Posted: 9/24/04
Learn to control, channel anger into
positive outlets, therapist recommends
By George Henson
Staff Writer
DALLAS—Anger is not a sin; it’s an emotion that needs to be controlled and channeled into positive action, Mark Gomez, a therapist with Rapha Christian Counseling, told youth ministers during a workshop at Lakeside Baptist Church in Dallas.
The workshop was part of series sponsored by Dallas Baptist Association for youth ministers.
Time constraints, finances, children, car problems and a myriad of other problems constantly build pressure in lives—just like what happens when a soft drink can is shaken. The question, Gomez said, is whether the pressure going to be expelled in small, safe bursts or spew all over people nearby.
“You’re always going to have pressure,” Gomez asserted. “The question is ‘How are you going to channel it, release it, control it?’”
Gomez, a former pastor, said the Bible gives evidence that anger is a neutral emotion and can be channeled for either good or bad.
He pointed to Proverbs 17:27, which says a wise man is even-tempered.
“He is even-tempered, not non-tempered. It doesn’t say he doesn’t have anger. It says he controls it,” Gomez said.
“Anger is natural and spiritual. It is a part of human nature, but it also is a part of God’s nature.”
He explained that being created in the image of God makes humans moral creatures with a concern for right and wrong.
But anger is an emotion that must be kept under control, he cautioned.
“Anger is power; it’s like dynamite,” he said.
He also compared it to a river. “Like a roaring river, it can wipe out a village ,or it can be channeled to produce electrical power for that village.”
The first step in channeling anger is to know what precedes it.
“Pay attention to your body and how it is that your body does anger. Pay attention to your kids in your youth group and what they do when they are feeling the pressure build, but also pay attention to yourself,” he counseled the youth ministers.
It is important to deal with anger before it becomes the controlling factor, Gomez said.
“If I’m going to work with someone on their anger, the last place I’m going to start is the feelings. Thoughts are the key,” he said. “Anger as an emotion is something you can’t control directly.”
Gomez used a volcano as another illustration of anger. Behaviors are the rock and lava that spews from the top, but other forces beneath the surface are the real cause.
“Anger is not a primary emotion. It is secondary. It has to have another core emotion to get anger going,” he said. “You never vomit from the neck up. It has to have a deeper source. Anger is the same way. Something deeper is needed to push it up.”
Some of the core emotions that fuel anger are frustration, fear, hate, depression, grief, guilt and shame.
“While anger sometimes seems like it comes out of nowhere, if you do an ‘anger autopsy,’ you’ll see the patterns involved,” he said.
Anger often begins in a gap between expectations and reality. “The gap between our expectations and reality are where emotions are born,” Gomez said. “The farther our expectations are from reality the more volatile the emotion.”
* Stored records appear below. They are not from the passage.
34. DNA replication
   => DNA replication  (cytosol)
   Genes: 1423815_._3_._peg_._1355 and 1423815_._3_._peg_._1361 and 1423815_._3_._peg_._1362 and 1423815_._3_._peg_._1376 and 1423815_._3_._peg_._2158 and 1423815_._3_._peg_._2159 and 1423815_._3_._peg_._2162 and 1423815_._3_._peg_._2163 and 1423815_._3_._peg_._2165 and 1423815_._3_._peg_._26 and 1423815_._3_._peg_._584 and 1423815_._3_._peg_._758 and 1423815_._3_._peg_._764 and 1423815_._3_._peg_._765 and 1423815_._3_._peg_._807 and 1423815_._3_._peg_._82 and 1423815_._3_._peg_._97

35. ATP:guanidinoethyyl-methyl-phosphate phosphotransferase, EC 2.7.3.7
   ATP + Guanidinoethyl methyl phosphate <=> ADP + H+ + N'-Phosphoguanidinoethyl methyl phosphate  (cytosol)
   Genes: 1423815_._3_._peg_._923

36. O-Succinylbenzoyl-CoA 1,4-dihydroxy-2-naphthoate-lyase, EC 4.1.3.36
   Succinylbenzoyl-CoA => CoA + 1-4-Dihydroxy-2-naphthoate  (cytosol)
   Genes: 1423815_._3_._peg_._2194

37. ATP:D-ribose-5-phosphate 1-phosphotransferase, EC 2.7.1.18
   ATP + H+ + ribose-5-phosphate <=> ADP + Ribose 1,5-bisphosphate  (cytosol)
   Genes: 1423815_._3_._peg_._1517

38. Lysophospholipase L1 (2-acylglycerophosphoethanolamine, n-C16:1) (periplasm), EC 3.1.1.5
   H2O + 1-Acyl-sn-glycero-3-phosphoethanolamine hexadec-9-enoyl <=> H+ + Glycerophosphoethanolamine + hexadecenoate  (cytosol)
   Genes: 1423815_._3_._peg_._1390

39. Lysophospholipase L2 (2-acylglycerophosphoethanolamine, n-C12:0), EC 3.1.1.5
   H2O + 2-Acyl-sn-glycero-3-phosphoethanolamine dodecanoyl <=> H+ + Glycerophosphoethanolamine + ddca  (cytosol)
   Genes: 1423815_._3_._peg_._1390

40. Lysophospholipase L1 (2-acylglycerophosphoethanolamine, n-C18:1) (periplasm), EC 3.1.1.5
   H2O + L-2-Lysophosphatidylethanolamine <=> H+ + Glycerophosphoethanolamine + octadecenoate  (cytosol)
   Genes: 1423815_._3_._peg_._1390

41. Lysophospholipase L2 (2-acylglycerophosphoethanolamine, n-C16:0), EC 3.1.1.5
   H2O + 2-Acyl-sn-glycero-3-phosphoethanolamine (n-C16:0) <=> H+ + Palmitate + Glycerophosphoethanolamine  (cytosol)
   Genes: 1423815_._3_._peg_._1390

42. Lysophospholipase L1 (2-acylglycerophosphotidate, n-C16:0) (periplasm), EC 3.1.1.5
   H2O + 1-hexadecanoyl-sn-glycerol 3-phosphate <=> 2 H+ + Glycerol-3-phosphate + Palmitate  (cytosol)
   Genes: 1423815_._3_._peg_._1390

43. isopentadecanoyl-CDPdiacylglycerol:sn-glycerol-3-phosphate 3-phosphatidyltransferase, EC 2.7.8.5
   Glycerol-3-phosphate + CDP-1,2-diisopentadecanoylglycerol <=> CMP + Diisopentadecanoylphosphatidylglycerophosphate  (cytosol)
   Genes: 1423815_._3_._peg_._708

44. Lysophospholipase L2 (2-acylglycerophosphotidate, n-C12:0), EC 3.1.1.5
   H2O + 2-dodecanoyl-sn-glycerol 3-phosphate <=> 2 H+ + Glycerol-3-phosphate + ddca  (cytosol)
   Genes: 1423815_._3_._peg_._1390

45. Lysophospholipase L1 (2-acylglycerophosphotidate, n-C12:0) (periplasm), EC 3.1.1.5
   H2O + 1-dodecanoyl-sn-glycerol 3-phosphate <=> H+ + Glycerol-3-phosphate + ddca  (cytosol)
   Genes: 1423815_._3_._peg_._1390

46. Lysophospholipase L2 (2-acylglycerophosphotidate, n-C18:1), EC 3.1.1.5
   H2O + 2-octadec-11-enoyl-sn-glycerol 3-phosphate <=> 2 H+ + Glycerol-3-phosphate + octadecenoate  (cytosol)
   Genes: 1423815_._3_._peg_._1390

47. Glycerophosphodiester phosphodiesterase (Glycerophosphoglycerol), EC 3.1.4.46
   H2O + Glycerophosphoglycerol <=> H+ + Glycerol-3-phosphate + Glycerol  (cytosol)
   Genes: 1423815_._3_._peg_._1593 or 1423815_._3_._peg_._2051

48. Lysophospholipase L1 (2-acylglycerophosphotidate, n-C18:1) (periplasm), EC 3.1.1.5
   H2O + 1-octadec-11-enoyl-sn-glycerol 3-phosphate <=> 2 H+ + Glycerol-3-phosphate + octadecenoate  (cytosol)
   Genes: 1423815_._3_._peg_._1390

49. anteisopentadecanoyl-CDPdiacylglycerol:sn-glycerol-3-phosphate 3-phosphatidyltransferase, EC 2.7.8.5
   Glycerol-3-phosphate + CDP-1,2-dianteisopentadecanoylglycerol <=> CMP + Dianteisopentadecanoylphosphatidylglycerophosphate  (cytosol)
   Genes: 1423815_._3_._peg_._708

50. Phosphatidylglycerol synthase (n-C16:0), EC 2.7.8.5
   Glycerol-3-phosphate + CDP-1,2-dihexadecanoylglycerol <=> CMP + Phosphatidylglycerophosphate dihexadecanoyl  (cytosol)
   Genes: 1423815_._3_._peg_._708

51. Phosphatidylglycerol synthase (n-C18:1), EC 2.7.8.5
   Glycerol-3-phosphate + CDP-1,2-dioctadec-11-enoylglycerol <=> CMP + Phosphatidylglycerophosphate dioctadec-11-enoyl  (cytosol)
   Genes: 1423815_._3_._peg_._708

52. Lysophospholipase L2 (2-acylglycerophosphotidate, n-C18:0), EC 3.1.1.5
   H2O + 2-octadecanoyl-sn-glycerol 3-phosphate <=> 2 H+ + Glycerol-3-phosphate + ocdca  (cytosol)
   Genes: 1423815_._3_._peg_._1390

53. Lysophospholipase L1 (2-acylglycerophosphotidate, n-C18:0) (periplasm), EC 3.1.1.5
   H2O + 1-octadecanoyl-sn-glycerol 3-phosphate <=> H+ + Glycerol-3-phosphate + ocdca  (cytosol)
   Genes: 1423815_._3_._peg_._1390

54. isohexadecanoyl-CDPdiacylglycerol:sn-glycerol-3-phosphate 3-phosphatidyltransferase, EC 2.7.8.5
   Glycerol-3-phosphate + CDP-1,2-diisohexadecanoylglycerol <=> CMP + Diisohexadecanoylphosphatidylglycerophosphate  (cytosol)
   Genes: 1423815_._3_._peg_._708

55. Lysophospholipase L2 (2-acylglycerophosphotidate, n-C16:1), EC 3.1.1.5
   H2O + 2-hexadec-9-enoyl-sn-glycerol 3-phosphate <=> 2 H+ + Glycerol-3-phosphate + hexadecenoate  (cytosol)
   Genes: 1423815_._3_._peg_._1390

56. glycerol-3-phosphate dehydrogenase (menaquinone-8), EC 1.1.99.5
   Glycerol-3-phosphate + Menaquinone 8 => Glycerone-phosphate + Menaquinol 8  (cytosol)
   Genes: 1423815_._3_._peg_._658

57. Phosphatidylglycerol synthase (n-C18:0), EC 2.7.8.5
   Glycerol-3-phosphate + CDP-1,2-dioctadecanoylglycerol <=> CMP + Phosphatidylglycerophosphate dioctadecanoyl  (cytosol)
   Genes: 1423815_._3_._peg_._708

Part of changing expectations is changing thoughts and words. Words like “must,” “never” and “always” provide for unrealistic expectations. “These are words that demonstrate no flexibility or room for compromise in the way a need can be met,” Gomez said.
Gomez turned to Romans 12:2 to illustrate his point. “We are not renewed by the changing of our emotions, but our minds, our thoughts,” he said. “The bottom line is I need to change my expectations.”
One youth ministers at the workshop said he could he see how he needed to change some of his thinking to curb his own anger.
“I have to watch having anger toward certain students in my youth group. I’m beginning to see that maybe I have some unrealistic expectations for them—that I don’t need to look at them and think, ‘You should be better than this by now,’” he said.
Gomez told the youth ministers they can help change the way teens react to frustrations. “Teens are still moldable. The concrete hasn’t set yet,” he said.
He put on a tool belt that held nothing but different sizes and types of hammers to illustrate.
“Some of us don’t have enough different tools in our emotional tool belt—not enough coping skills,” he said. “Some kids, all they have in their tool belts are hammers for whacking. It may not be physical. It may be verbal, but that can do just as much damage.”
The test for whether anger is healthy is whether it restores relationships or destroys them,” he said.
“An angry God aims to restore, bringing people together, to ultimately give them peace. Satan’s anger aims to destroy, divide and bring fear,” he said.
Core emotions that may bring on a healthy anger are a hatred of evil, zealousness for righteousness and disappointment.
Gomez used Jesus’ cleansing of the temple to illustrate.
“Jesus expected the temple to be a place of worship, and it was turned into a mall where common people were being used and abused to the point where the last thing on their minds was worship. And worship was supposed to be the only purpose for the temple,” he said.
“God has the same zeal for cleansing the lives of young people and restoring them, just as he did that temple 2,000 years ago,” Gomez added.